=== Your instructions ===
Below are some records. Say in a single number how many of their lines include the word "rhazimol".

(Stored dataset items)
Equation: rhazimol + NADP(+) = rhazimal + NADPH + 2 H(+)
Left side:
- rhazimol [rhazimol(1+)]: CHEBI:230474; formula C21H25N2O3, charge 1; SMILES C/C=C1/C[NH+]2CC[C@]34C(=Nc5ccccc53)[C@@H]2C[C@@H]1[C@@]4(CO)C(=O)OC
- NADP(+) [NADP(3−)]: CHEBI:58349; formula C21H25N7O17P3, charge -3; SMILES NC(=O)c1ccc[n+]([C@@H]2O[C@H](COP(=O)([O-])OP(=O)([O-])OC[C@H]3O[C@@H](n4cnc5c(N)ncnc54)[C@H](OP(=O)([O-])[O-])[C@@H]3O)[C@@H](O)[C@H]2O)c1
Right side:
- rhazimal: CHEBI:230473; formula C21H22N2O3, charge 0; SMILES C/C=C1/CN2CC[C@]34C(=Nc5ccccc53)[C@@H]2C[C@@H]1[C@@]4(C=O)C(=O)OC
- NADPH [NADPH(4−)]: CHEBI:57783; formula C21H26N7O17P3, charge -4; SMILES NC(=O)C1=CN([C@@H]2O[C@H](COP(=O)([O-])OP(=O)([O-])OC[C@H]3O[C@@H](n4cnc5c(N)ncnc54)[C@H](OP(=O)([O-])[O-])[C@@H]3O)[C@@H](O)[C@H]2O)C=CC1
- 2 x H(+) [hydron]: CHEBI:15378; formula H, charge 1; SMILES [H+]
Reaction SMILES (left to right): [H][C@@]12C[C@@]3([H])/C(=C\C)C[NH+]1CC[C@]1(C4=CC=CC=C4/N=C/21)[C@]3(CO)C(=O)OC.NC(=O)C1=CC=C[N+]([C@@H]2O[C@H](COP(=O)([O-])OP(=O)([O-])OC[C@H]3O[C@@H](N4C=NC5=C4N=CN=C5N)[C@H](OP(=O)([O-])[O-])[C@@H]3O)[C@@H](O)[C@H]2O)=C1>>[H][C@@]12C[C@@]3([H])/C(=C\C)CN1CC[C@]1(C4=CC=CC=C4/N=C/21)[C@]3(C=O)C(=O)OC.NC(=O)C1=CN([C@@H]2O[C@H](COP(=O)([O-])OP(=O)([O-])OC[C@H]3O[C@@H](N4C=NC5=C4N=CN=C5N)[C@H](OP(=O)([O-])[O-])[C@@H]3O)[C@@H](O)[C@H]2O)C=CC1.[H+].[H+]
Status: approved, chemically balanced.

Enzymes curated in Swiss-Prot (2 proteins, 1 organisms):
- Alstonia scholaris (Dogbane) (Echites scholaris): RHR1 (A0A9E7S518; physiological direction right-to-left; experimental; PMID:36349266); RHR2 (A0A9E7S5B9; physiological direction right-to-left; experimental; PMID:36349266)

Literature: PMID:36349266

Enzyme classification: EC 1.1.1.440, rhazimal reductase
Cross-references: MetaCyc RXN-24455; KEGG R13377
Rhea entry RHEA:79615.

=== Exercise output ===
2